▸ **Data**:
▼
Reduced_model_CF_ZeLa_P8_Bio148 (LewisLabUCSD/iCHO3K): INTRACELLULAR SOURCE/SINK
Organism: an organism or community that the file does not name
5 reactions.

Boundary reactions, endoplasmic reticulum, both ways: glycophosphatidylinositol (gpi)-anchored protein precursor; protein-linked asparagine residue (n-glycosylation site).
Boundary reactions, Golgi apparatus, both ways: protein-linked serine or threonine residue (o-glycosylation site).
Boundary reactions, cytosol, both ways: tyr-194 of apo-glycogenin protein (primer for glycogen synthesis).
Boundary reactions, nucleus, leaves the system: dna cytosine.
▲
▸ **Assignment**: For this exercise, output exactly the lines above from the line with "5 reactions." to the line with "Boundary reactions, Golgi", counting both, and leave out the rest.

▸ **Worked solution**:
5 reactions.

Boundary reactions, endoplasmic reticulum, both ways: glycophosphatidylinositol (gpi)-anchored protein precursor; protein-linked asparagine residue (n-glycosylation site).
Boundary reactions, Golgi apparatus, both ways: protein-linked serine or threonine residue (o-glycosylation site).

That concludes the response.